Problem to work on ▸ Report each line of the records where "kinase" occurs.

════════

- Acyl-carrier protein + Malonyl-CoA <=> Malonyl-[acyl-carrier protein]. Malonyl-CoA + Acyl-carrier protein <=> CoA + Malonyl-[acyl-carrier protein] (R01626, EC 2.3.1.39). Catalysed by [acyl-carrier-protein] S-malonyltransferase: HUO_00095.
- Acetyl-CoA <=> Malonyl-CoA. ATP + Acetyl-CoA + HCO3- <=> ADP + Orthophosphate + Malonyl-CoA (R00742, EC 6.4.1.2). Catalysed by acetyl-CoA carboxylase, biotin carboxylase subunit: HUO_00070; acetyl-CoA carboxylase carboxyl transferase subunit alpha: HUO_00060; acetyl-CoA carboxylase carboxyl transferase subunit beta: HUO_00065; acetyl-CoA carboxylase biotin carboxyl carrier protein: HUO_00080.
- Malonyl-CoA <=> Dodecanoyl-[acyl-carrier protein]. Malonyl-CoA + Acetyl-CoA <=> Dodecanoyl-[acyl-carrier protein] (R11671). Catalysed by 3-oxoacyl-[acyl-carrier protein] reductase: HUO_00090, HUO_08710; enoyl-[acyl-carrier protein] reductase I: HUO_00055; [acyl-carrier-protein] S-malonyltransferase: HUO_00095.
- Pyruvate <=> Phosphoenolpyruvate. ATP + Pyruvate <=> ADP + Phosphoenolpyruvate (R00200, EC 2.7.1.40). Catalysed by pyruvate kinase: HUO_06945.
- Dimethylallyl diphosphate <=> tRNA containing 6-isopentenyladenosine. Dimethylallyl diphosphate + tRNA adenine <=> Diphosphate + tRNA containing 6-isopentenyladenosine (R01122, EC 2.5.1.75). Catalysed by tRNA dimethylallyltransferase: HUO_04255.
- 3-Phospho-D-glycerate <=> 3-Phospho-D-glyceroyl phosphate. ATP + 3-Phospho-D-glycerate <=> ADP + 3-Phospho-D-glyceroyl phosphate (R01512, EC 2.7.2.3). Catalysed by phosphoglycerate kinase: HUO_08480.
- L-Cystathionine <=> L-Homocysteine. L-Cystathionine + H2O <=> L-Homocysteine + Ammonia + Pyruvate (R01286, EC 4.4.1.13). Catalysed by cysteine-S-conjugate beta-lyase: HUO_10630.
- L-Homocysteine <=> L-Methionine. 5-Methyltetrahydropteroyltri-L-glutamate + L-Homocysteine <=> Tetrahydropteroyltri-L-glutamate + L-Methionine (R04405, EC 2.1.1.14). Catalysed by 5-methyltetrahydropteroyltriglutamate--homocysteine methyltransferase: HUO_00010.
- D-Glycerate <=> 2-Phospho-D-glycerate. D-Glycerate + ATP <=> 2-Phospho-D-glycerate + ADP (R08572, EC 2.7.1.165). Catalysed by glycerate 2-kinase: HUO_08360.
- 2-Phospho-D-glycerate <=> Phosphoenolpyruvate. 2-Phospho-D-glycerate <=> Phosphoenolpyruvate + H2O (R00658, EC 4.2.1.11). Catalysed by enolase 1/2/3: HUO_07365.
- 2-Phospho-D-glycerate <=> 3-Phospho-D-glycerate (R01518, EC 5.4.2.11). Catalysed by 2,3-bisphosphoglycerate-dependent phosphoglycerate mutase: gpmA (HUO_01910), HUO_02680.
- Ammonia <=> L-Glutamine. L-Glutamine + H2O <=> L-Glutamate + Ammonia (R00256, EC 3.5.1.2, 6.3.5.5). Catalysed by carbamoyl-phosphate synthase large subunit: HUO_04870, HUO_05815; carbamoyl-phosphate synthase small subunit: HUO_04865, HUO_05810; phosphoribosylformylglycinamidine synthase subunit PurQ / glutaminase: HUO_04400.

════════

Your response ▸
- Pyruvate <=> Phosphoenolpyruvate. ATP + Pyruvate <=> ADP + Phosphoenolpyruvate (R00200, EC 2.7.1.40). Catalysed by pyruvate kinase: HUO_06945.
- 3-Phospho-D-glycerate <=> 3-Phospho-D-glyceroyl phosphate. ATP + 3-Phospho-D-glycerate <=> ADP + 3-Phospho-D-glyceroyl phosphate (R01512, EC 2.7.2.3). Catalysed by phosphoglycerate kinase: HUO_08480.
- D-Glycerate <=> 2-Phospho-D-glycerate. D-Glycerate + ATP <=> 2-Phospho-D-glycerate + ADP (R08572, EC 2.7.1.165). Catalysed by glycerate 2-kinase: HUO_08360.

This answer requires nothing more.